Riboflavin biosynthesis in Sorghum bicolor

Class: Cofactor biosynthesis. Proteins placed by automatic annotation (unreviewed entries).

Sub-pathway: 5-amino-6-(D-ribitylamino)uracil from GTP
Step 1 of 4: GTP cyclohydrolase II (EC 3.5.4.25). Genes: SORBI_3004G187900 (C5XVM3), SORBI_3009G164300 (A0A1Z5R2X8), SORBI_3007G227000 (A0A1Z5RBF2)
  GTP + 4 H2O = 2,5-diamino-6-hydroxy-4-(5-phosphoribosylamino)-pyrimidine + formate + 2 phosphate + 3 H(+) [RHEA:23704]
Step 3 of 4: 5-amino-6-(5-phosphoribosylamino)uracil reductase (EC 1.1.1.193). Genes: SORBI_3004G144400 (A0A1Z5RMJ9)
  5-amino-6-(5-phospho-D-ribitylamino)uracil + NADP(+) = 5-amino-6-(5-phospho-D-ribosylamino)uracil + NADPH + H(+) [RHEA:17845]
  2,5-diamino-6-hydroxy-4-(5-phosphoribosylamino)-pyrimidine + H2O = 2,5,6-triamino-4-hydroxypyrimidine + D-ribose 5-phosphate [RHEA:23436]
  5-amino-6-(5-phospho-D-ribosylamino)uracil + H2O = 5,6-diaminouracil + D-ribose 5-phosphate [RHEA:55020]

Sub-pathway: riboflavin from 2-hydroxy-3-oxobutyl phosphate and 5-amino-6-(D-ribitylamino)uracil
Step 1 of 2: 6,7-dimethyl-8-ribityllumazine synthase (EC 2.5.1.78). Genes: SORBI_3006G244700 (C5Y9F9), SORBI_3001G118700 (A0A1Z5S5A9)
  (2S)-2-hydroxy-3-oxobutyl phosphate + 5-amino-6-(D-ribitylamino)uracil = 6,7-dimethyl-8-(1-D-ribityl)lumazine + phosphate + 2 H2O + H(+) [RHEA:26152]

Not placed at a step:
Other members. Genes: SORBI_3001G531400 (C5X102)
Organism: Streptomyces typhae. Proteins placed by automatic annotation (unreviewed entries).

Sub-pathway: 2-hydroxy-3-oxobutyl phosphate from D-ribulose 5-phosphate
Step 1 of 1: 3,4-dihydroxy-2-butanone-4-phosphate synthase (EC 4.1.99.12); GTP cyclohydrolase II (EC 3.5.4.25). Genes: ribBA (GPA10_22120, A0A6L6X0Q2)
  D-ribulose 5-phosphate = (2S)-2-hydroxy-3-oxobutyl phosphate + formate + H(+) [RHEA:18457]
  GTP + 4 H2O = 2,5-diamino-6-hydroxy-4-(5-phosphoribosylamino)-pyrimidine + formate + 2 phosphate + 3 H(+) [RHEA:23704]

Sub-pathway: 5-amino-6-(D-ribitylamino)uracil from GTP
Step 2 of 4: diaminohydroxyphosphoribosylaminopyrimidine deaminase (EC 3.5.4.26); 5-amino-6-(5-phosphoribosylamino)uracil reductase (EC 1.1.1.193). Genes: ribD (GPA10_22135, A0A6L6X0R0)
  2,5-diamino-6-hydroxy-4-(5-phosphoribosylamino)-pyrimidine + H2O + H(+) = 5-amino-6-(5-phospho-D-ribosylamino)uracil + NH4(+) [RHEA:21868]
  5-amino-6-(5-phospho-D-ribitylamino)uracil + NADP(+) = 5-amino-6-(5-phospho-D-ribosylamino)uracil + NADPH + H(+) [RHEA:17845]

Sub-pathway: riboflavin from 2-hydroxy-3-oxobutyl phosphate and 5-amino-6-(D-ribitylamino)uracil
Step 1 of 2: 6,7-dimethyl-8-ribityllumazine synthase (EC 2.5.1.78). Genes: ribH (GPA10_22115, A0A6L6X0S8)
  (2S)-2-hydroxy-3-oxobutyl phosphate + 5-amino-6-(D-ribitylamino)uracil = 6,7-dimethyl-8-(1-D-ribityl)lumazine + phosphate + 2 H2O + H(+) [RHEA:26152]

Pathway: riboflavin biosynthesis (cofactor biosynthesis) in Streptomyces typhae.
Riboflavin biosynthesis in Neolewinella agarilytica

Class: Cofactor biosynthesis. Proteins placed by automatic annotation (unreviewed entries).

Sub-pathway: 2-hydroxy-3-oxobutyl phosphate from D-ribulose 5-phosphate
Step 1 of 1: 3,4-dihydroxy-2-butanone-4-phosphate synthase (EC 4.1.99.12). Genes: ribB (SAMN05444359_101247, A0A1H8ZAQ5)
  D-ribulose 5-phosphate = (2S)-2-hydroxy-3-oxobutyl phosphate + formate + H(+) [RHEA:18457]

Sub-pathway: 5-amino-6-(D-ribitylamino)uracil from GTP
Step 1 of 4: GTP cyclohydrolase II (EC 3.5.4.25). Genes: ribA (SAMN05444359_117112, A0A1H9JKD5)
  GTP + 4 H2O = 2,5-diamino-6-hydroxy-4-(5-phosphoribosylamino)-pyrimidine + formate + 2 phosphate + 3 H(+) [RHEA:23704]
Step 2 of 4: diaminohydroxyphosphoribosylaminopyrimidine deaminase (EC 3.5.4.26); 5-amino-6-(5-phosphoribosylamino)uracil reductase (EC 1.1.1.193). Genes: SAMN05444359_11637 (A0A1H9J0G0)
  2,5-diamino-6-hydroxy-4-(5-phosphoribosylamino)-pyrimidine + H2O + H(+) = 5-amino-6-(5-phospho-D-ribosylamino)uracil + NH4(+) [RHEA:21868]
  5-amino-6-(5-phospho-D-ribitylamino)uracil + NADP(+) = 5-amino-6-(5-phospho-D-ribosylamino)uracil + NADPH + H(+) [RHEA:17845]

Sub-pathway: riboflavin from 2-hydroxy-3-oxobutyl phosphate and 5-amino-6-(D-ribitylamino)uracil
Step 1 of 2: 6,7-dimethyl-8-ribityllumazine synthase (EC 2.5.1.78). Genes: ribH (SAMN05444359_1139, A0A1H9HMC9)
  (2S)-2-hydroxy-3-oxobutyl phosphate + 5-amino-6-(D-ribitylamino)uracil = 6,7-dimethyl-8-(1-D-ribityl)lumazine + phosphate + 2 H2O + H(+) [RHEA:26152]

Not placed at a step:
Other members. Genes: SAMN05444359_101447 (A0A1H8ZVX9)
Organism: Granulicella mallensis MP5ACTX8. Proteins placed by automatic annotation (unreviewed entries).

Sub-pathway: 2-hydroxy-3-oxobutyl phosphate from D-ribulose 5-phosphate
Step 1 of 1: 3,4-dihydroxy-2-butanone-4-phosphate synthase (EC 4.1.99.12). Genes: ribB (AciX8_2387, G8NX90)
  D-ribulose 5-phosphate = (2S)-2-hydroxy-3-oxobutyl phosphate + formate + H(+) [RHEA:18457]

Sub-pathway: 5-amino-6-(D-ribitylamino)uracil from GTP
Step 1 of 4: GTP cyclohydrolase II (EC 3.5.4.25). Genes: ribA (AciX8_1559, G8P1S5)
  GTP + 4 H2O = 2,5-diamino-6-hydroxy-4-(5-phosphoribosylamino)-pyrimidine + formate + 2 phosphate + 3 H(+) [RHEA:23704]
Step 2 of 4: diaminohydroxyphosphoribosylaminopyrimidine deaminase (EC 3.5.4.26); 5-amino-6-(5-phosphoribosylamino)uracil reductase (EC 1.1.1.193). Genes: AciX8_1201 (G8NX17)
  2,5-diamino-6-hydroxy-4-(5-phosphoribosylamino)-pyrimidine + H2O + H(+) = 5-amino-6-(5-phospho-D-ribosylamino)uracil + NH4(+) [RHEA:21868]
  5-amino-6-(5-phospho-D-ribitylamino)uracil + NADP(+) = 5-amino-6-(5-phospho-D-ribosylamino)uracil + NADPH + H(+) [RHEA:17845]

Sub-pathway: riboflavin from 2-hydroxy-3-oxobutyl phosphate and 5-amino-6-(D-ribitylamino)uracil
Step 1 of 2: 6,7-dimethyl-8-ribityllumazine synthase (EC 2.5.1.78). Genes: ribH (AciX8_0563, G8NQ57)
  (2S)-2-hydroxy-3-oxobutyl phosphate + 5-amino-6-(D-ribitylamino)uracil = 6,7-dimethyl-8-(1-D-ribityl)lumazine + phosphate + 2 H2O + H(+) [RHEA:26152]

Pathway: riboflavin biosynthesis (cofactor biosynthesis) in Granulicella mallensis MP5ACTX8.
Riboflavin biosynthesis in Spongiactinospora rosea

Class: Cofactor biosynthesis. Proteins placed by automatic annotation (unreviewed entries).

Sub-pathway: 2-hydroxy-3-oxobutyl phosphate from D-ribulose 5-phosphate
Step 1 of 1: 3,4-dihydroxy-2-butanone-4-phosphate synthase (EC 4.1.99.12); GTP cyclohydrolase II (EC 3.5.4.25). Genes: ribBA (DP939_11025, A0A366M3H8)
  D-ribulose 5-phosphate = (2S)-2-hydroxy-3-oxobutyl phosphate + formate + H(+) [RHEA:18457]
  GTP + 4 H2O = 2,5-diamino-6-hydroxy-4-(5-phosphoribosylamino)-pyrimidine + formate + 2 phosphate + 3 H(+) [RHEA:23704]

Sub-pathway: 5-amino-6-(D-ribitylamino)uracil from GTP
Step 2 of 4: diaminohydroxyphosphoribosylaminopyrimidine deaminase (EC 3.5.4.26); 5-amino-6-(5-phosphoribosylamino)uracil reductase (EC 1.1.1.193). Genes: ribD (DP939_11010, A0A366M455)
  2,5-diamino-6-hydroxy-4-(5-phosphoribosylamino)-pyrimidine + H2O + H(+) = 5-amino-6-(5-phospho-D-ribosylamino)uracil + NH4(+) [RHEA:21868]
  5-amino-6-(5-phospho-D-ribitylamino)uracil + NADP(+) = 5-amino-6-(5-phospho-D-ribosylamino)uracil + NADPH + H(+) [RHEA:17845]

Sub-pathway: riboflavin from 2-hydroxy-3-oxobutyl phosphate and 5-amino-6-(D-ribitylamino)uracil
Step 1 of 2: 6,7-dimethyl-8-ribityllumazine synthase (EC 2.5.1.78). Genes: ribH (DP939_11030, A0A366M2A6)
  (2S)-2-hydroxy-3-oxobutyl phosphate + 5-amino-6-(D-ribitylamino)uracil = 6,7-dimethyl-8-(1-D-ribityl)lumazine + phosphate + 2 H2O + H(+) [RHEA:26152]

────────────────────

Work task
Return exactly, and only, the lines above starting at the line that contains "ribB (SAMN05444359_101247, A0A1H8ZAQ5)" and ending at the line that contains "ribA (AciX8_1559, G8P1S5)".

Finished exercise
Step 1 of 1: 3,4-dihydroxy-2-butanone-4-phosphate synthase (EC 4.1.99.12). Genes: ribB (SAMN05444359_101247, A0A1H8ZAQ5)
  D-ribulose 5-phosphate = (2S)-2-hydroxy-3-oxobutyl phosphate + formate + H(+) [RHEA:18457]

Sub-pathway: 5-amino-6-(D-ribitylamino)uracil from GTP
Step 1 of 4: GTP cyclohydrolase II (EC 3.5.4.25). Genes: ribA (SAMN05444359_117112, A0A1H9JKD5)
  GTP + 4 H2O = 2,5-diamino-6-hydroxy-4-(5-phosphoribosylamino)-pyrimidine + formate + 2 phosphate + 3 H(+) [RHEA:23704]
Step 2 of 4: diaminohydroxyphosphoribosylaminopyrimidine deaminase (EC 3.5.4.26); 5-amino-6-(5-phosphoribosylamino)uracil reductase (EC 1.1.1.193). Genes: SAMN05444359_11637 (A0A1H9J0G0)
  2,5-diamino-6-hydroxy-4-(5-phosphoribosylamino)-pyrimidine + H2O + H(+) = 5-amino-6-(5-phospho-D-ribosylamino)uracil + NH4(+) [RHEA:21868]
  5-amino-6-(5-phospho-D-ribitylamino)uracil + NADP(+) = 5-amino-6-(5-phospho-D-ribosylamino)uracil + NADPH + H(+) [RHEA:17845]

Sub-pathway: riboflavin from 2-hydroxy-3-oxobutyl phosphate and 5-amino-6-(D-ribitylamino)uracil
Step 1 of 2: 6,7-dimethyl-8-ribityllumazine synthase (EC 2.5.1.78). Genes: ribH (SAMN05444359_1139, A0A1H9HMC9)
  (2S)-2-hydroxy-3-oxobutyl phosphate + 5-amino-6-(D-ribitylamino)uracil = 6,7-dimethyl-8-(1-D-ribityl)lumazine + phosphate + 2 H2O + H(+) [RHEA:26152]

Not placed at a step:
Other members. Genes: SAMN05444359_101447 (A0A1H8ZVX9)
Organism: Granulicella mallensis MP5ACTX8. Proteins placed by automatic annotation (unreviewed entries).

Sub-pathway: 2-hydroxy-3-oxobutyl phosphate from D-ribulose 5-phosphate
Step 1 of 1: 3,4-dihydroxy-2-butanone-4-phosphate synthase (EC 4.1.99.12). Genes: ribB (AciX8_2387, G8NX90)
  D-ribulose 5-phosphate = (2S)-2-hydroxy-3-oxobutyl phosphate + formate + H(+) [RHEA:18457]

Sub-pathway: 5-amino-6-(D-ribitylamino)uracil from GTP
Step 1 of 4: GTP cyclohydrolase II (EC 3.5.4.25). Genes: ribA (AciX8_1559, G8P1S5)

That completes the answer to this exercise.